On Bad Advice
I went to a party this weekend and was seated next to a very unhappy woman and a relatively happy man. The woman had a great deal of relationship advice for the man. I have been happily married for over two decades, and I am confident in saying that her advice was bad. Finally, she revealed that she was in the middle of a divorce.
Never take relationship advice from people who are not successful in their relationships.
For some reason, people who have recently exited failed relationships, who have never experienced successful relationships, or who are suffering through miserable relationships often offer a great deal of relationship advice for others. Don't take it.
The first time I was pregnant, many people recommended a particular parenting book to me. I looked up the author, and the author was estranged from all of his children. No one needed parenting advice from this person.
Some will argue that people who have failed in relationships are the perfect people to seek advice from because they are the people who know what can go wrong. This, however, is incorrect. Such people often have very little insight into what went wrong. Had they greater insight, they might have been able to correct course. Also, people often feel ashamed of their own contributions to a relationship's failure, and some people deal with this by coming up with stories to tell themselves about why they aren't really to blame. They then share these stories with others.
A perfect example of having little insight into a relationship's failure was a recent, popular article in which the author claimed that his divorce was his fault because he failed to do small chores.
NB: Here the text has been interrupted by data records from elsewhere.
Organism: Homo sapiens
Source: Enrichr library L1000 Kinase and GPCR Perturbations
Set type: genes differentially expressed after knockdown, knockout, mutation or overexpression of the named gene
Resource: https://clue.io/

Up-regulated or higher (300):
KCNAB1, APH1B, KLHL3, REEP2, RABEP2, KIR2DS3, GAL3ST4, SAA3P, THAP4, PAX1, PLAAT2, IKZF2, ZZEF1, CH25H, LRRC3, RNF122, ITSN2, ABCC5, GCNT4, CYB5R1, CDKN1A, ANKMY1, CORT, GRID2, SYP,
IGHG1, BTNL3, AKAP6, BTN3A3, RAB33A, NSG1, TRA2A, PSKH1, IGLJ3, ANP32CP, NRL, H2BC10, EPB41, LOC389906, IL5RA, RASL11B, CCDC28A, RREB1, PDCD11, PRDM11, OASL, FRMD1, TNRC6B, AGAP2, IFNA10,
KCNA3, LOC257152, BCO1, COPB1, OR1A1, SLC35G2, TGM5, NCF1C, SLC9A3, GHR, HIKESHI, MYOG, ATP6V0E1, BCL3, H2BC14, INO80D, GALE, LINC00574, ABO, HEBP1, SIX2, PURG, TLE3, CNOT4, LHX3,
RARB, TUB, ACACB, HES2, C14orf93, CALM2, HOXD1, GJB4, TBC1D31, MFSD11, ATXN7L3B, IGLV1-40, CHMP1A, RGR, SPA17, BANP, VPS9D1, INHBE, FARP2, CEP170, CDH15, SART3, HSF4, IGLV4-60, CNNM4,
TTLL5, KIAA0319L, NAGPA, FAM106A, INTS15, ARMC9, PLOD1, PHF2, LOXL3, PPIL6, TOGARAM1, CPNE6, NSD3, PREP, HPGDS, SHARPIN, TTC38, SIK3, KRCC1, ZGPAT, HTR4, PAX4, TPSG1, TTBK2, CRYBA2,
GH2, CXCR1, ZBTB44, GPR6, MEF2D, KRTAP1-3, DNM2, FOXD2, CASP8, GATA2, FOXN3-AS2, TMEM212, MECP2, ADAM22, DIAPH2-AS1, RBM38, LINC00260, DLG2, DNAH3, SEZ6L, ACOT11, DNAAF11, CPT2, TRIM10, MUC7,
GMFG, NTN1, SLC6A5, KIR3DL1, APOL5, SARDH, MACF1, SLC28A1, BCOR, PBXIP1, SQLE, DNAJA4, GRIN1, GABRQ, LCN2, IGKV4-1, KIF13B, HCG9, TCEA2, SMR3A, ADAP2, ACR, SERPINA3, EVC, PPP1R37,
RAP1GAP, LENEP, PTGDR2, KIF5A, GPD1, GREB1L, TDRKH, MTCL2, KLHL18, ARG2, NOCT, GRIP2, KLF10, ATP6V1F, LHB, SFSWAP, CACNB2, HECW1, AVP, CDKL5, CSHL1, MAP3K10, IL9R, PCDHA3, SNAI1,
GZMM, CSNK1E, ARAP1, THAP3, MPRIP, MAP2K5, PTGS2, NCR2, CBLB, NR2E3, TMEM53, LRRC1, KIF21B, TAOK1, IL16, MAL, CNOT6, CACNG5, MAPK4, ACHE, OR2H2, USP22, SCN7A, CIDEB, CBX2,
MCUB, PTGDR, PRAMEF12, RGL1, OR7C1, MRPS15, KISS1, DDIT4, IFNA21, PACS2, DYNC2I1, DNAH6, MYL12B, GBX1, POU3F4, CEP250, ZBED4, SIRT3, B9D1, ZNF212, P2RX6, HHIPL2, PKDREJ, LOC100505870, OR1E1,
CYB5A, CARD14, CSF2, KHNYN, SP2, CEACAM21, PI4KB, HES1, TNK1, LOC441204, ZC3H7B, PIGB, ZNF816, TBR1, DMD, ST3GAL5, CACNA1I, PRR11, DNAAF1, PLD1, KIR2DL5A, FBXW12, TSKU, OPTN, NFE2,
ZNF287, MYH14, CDKL1, SAMD14, DNAH9, SMARCD3, PIAS1, WHR1, LOC730227, RSAD2, EFNA2, P2RY10, IFIT2, DHDDS, KDM3A, SPRING1, FLJ11710, PLCB3, BEND5, EDA, GTPBP1, IGKC, AAK1, SLC25A12, BRD1

Down-regulated or lower (300):
EMILIN1, LOC79999, TRO, KRT8P12, PUF60, STIMATE, NR1H3, MRTO4, NCAPG2, VPS13B, ABI2, CYP2B6, GLYAT, KAT6A, TTPA, IFI35, RRP9, CDK2, CREBZF, PPIP5K2, GOLGA7, TUFT1, GSTCD, RPS18, RPA1,
PARP1, FABP2, GRM8, DAAM1, SLC24A1, ILK, CHML, CHAF1A, PIGQ, WDR3, CEMIP2, DCAF10, DNAJC22, ZNF200, SUV39H1, RBP1, SGPL1, RPS13, FNTB, FXN, WWOX, MYBL2, S100A5, ANXA3, GIPR,
ATAD3A, HTR1A, PELP1, MRPL11, PCMT1, SLC25A22, TASOR, MTHFD1, LIG3, MCM3, GPRASP3, LRRC61, METTL16, LOC388796, USP49, BICD2, BRCA1, SAP130, PRCP, EFR3A, RAB28, CATSPERB, ACADSB, HOXB9, TSSC4,
ZNF174, CENPM, CENPB, RPS23, FUBP1, TP53, MST1R, CTDP1, RPS15, ERCC6L, ADAM17, ZC3H7A, TBC1D22B, RBBP4, PIK3R4, ALG13, CHRNA10, POLR1F, DPPA4, TUBA8, FCHO1, MINAR1, PHOX2B, METTL3, KRT35,
ATP2B3, FHL3, NAXD, CUL3, PAPSS1, TMEM268, GPR15, CHAF1B, HABP4, NF2, PDCD6, MCM7, PRO2012, ADCY3, ZNF318, NT5DC2, STAT1, FOXM1, RANBP1, RAG2, ING4, UBE2H, SPRR2C, MINDY2, CNPPD1,
RPA2, TNFRSF21, CYP3A4, UST, GLE1, EP400, BAP1, OR12D2, RPS24, CDC20, PDHB, SPRED2, NECTIN1, OAZ3, RNF121, AAMDC, TRIM58, DPY19L4, RNFT1, SERPINB6, TMCO1, TIMM13, MAPKAPK5, TPTE, LINC00328,
MBNL3, NPDC1, FBXO4, CDC25C, PRKAG1, NABP2, HIC1, XPO4, DDX51, RFXAP, ALDH7A1, KIR3DX1, CACNB4, C10orf88, PCLAF, KPNA5, CSTF1, WDR76, CEP55, RPRD1A, SLC18A1, DCAF17, GABRG3, KANK1, ZNF668,
TLR6, SKP1, BACE1, PPT1, EXOC6B, NEAT1, ANKS1B, TMEM50A, DPYS, GLOD4, BECN1, FGF13, CDH8, GABRA3, NISCH, TLE6, CLN5, RGS7, UPF3A, TIMELESS, PCOLCE, GTSE1, EIF5, HEXA-AS1, GRK2,
TBC1D29P, CDK1, SLC25A20, OSGIN2, MRPS16, DAZAP1, HTR1D, ODF2, KIF20B, APOA1, CIAO1, CCDC15, RXYLT1, RNF126, GART, GINS3, GEMIN6, PTGES3, NOL6, MRPS14, PKLR, GABARAPL2, ZNF302, ASF1B, GLCE,
DDX49, MIA2, NUP43, NPAT, REXO4, LIMD1, SRBD1, NOP14-AS1, COG2, TDP1, SSX5, ENOPH1, DAD1, RUVBL1, AHCYL1, SPATA31C2, MBNL1, ZNF239, CPNE3, MAPK11, AP4S1, E2F1, TPCN1, TNKS, LDAH,
HNRNPA2B1, MTHFD2L, FHL2, CHRD, RELB, PIK3R2, GNA13, MS4A5, TIMM9, NASP, PTPA, POLD1, EXOSC9, NR2F6, TMEM259, TRDMT1, SSTR1, CHMP4A, FKRP, PAGR1, POU3F2, RPL41, UBR7, WNT5A, POLA1,
PELI2, CCDC86, ACOT7, KDM4D, NCAPH2, POLR2A, MTTP, PIGN, TDO2, C2CD5, HIRIP3, LMNB2, LARP4, DEK, UEVLD, DCUN1D2, NFATC4, CES1P1, STAT2, OS9, THTPA, DESI2, CSTF2, MED8, SNU13

Set: C9ORF96 knockdown 96h PC3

Anyone who has been in a successful marriage for any significant length of time knows that marriages don't end because someone forgets pick up his socks or load the dishwasher. That's not how marriage works. This author asserted that his wife saw these small failures as blatant expressions of disrespect and contempt. People who are successful in their relationships know that it is folly to attach great significance to tiny things where significance doesn't exist; this is neurotic behavior.
This author had taken the wrong lesson away from his failed marriage. The problem was not that he sometimes forgot to do small chores. The problem might have been that he didn't make his wife feel valued and loved in other ways. It might have been that they had some irrational thought patterns going on in their marriage that they needed to work through. The problem might have been something completely obvious but left out of or obfuscated by the article. But many people shared his version of what went wrong through links on social media. Notably, most of these people seemed to have also not been successfully married.
Get advice from people who have proven that they know how to do the thing you want advice about it. Do not expect good advice from people who have only failed at it.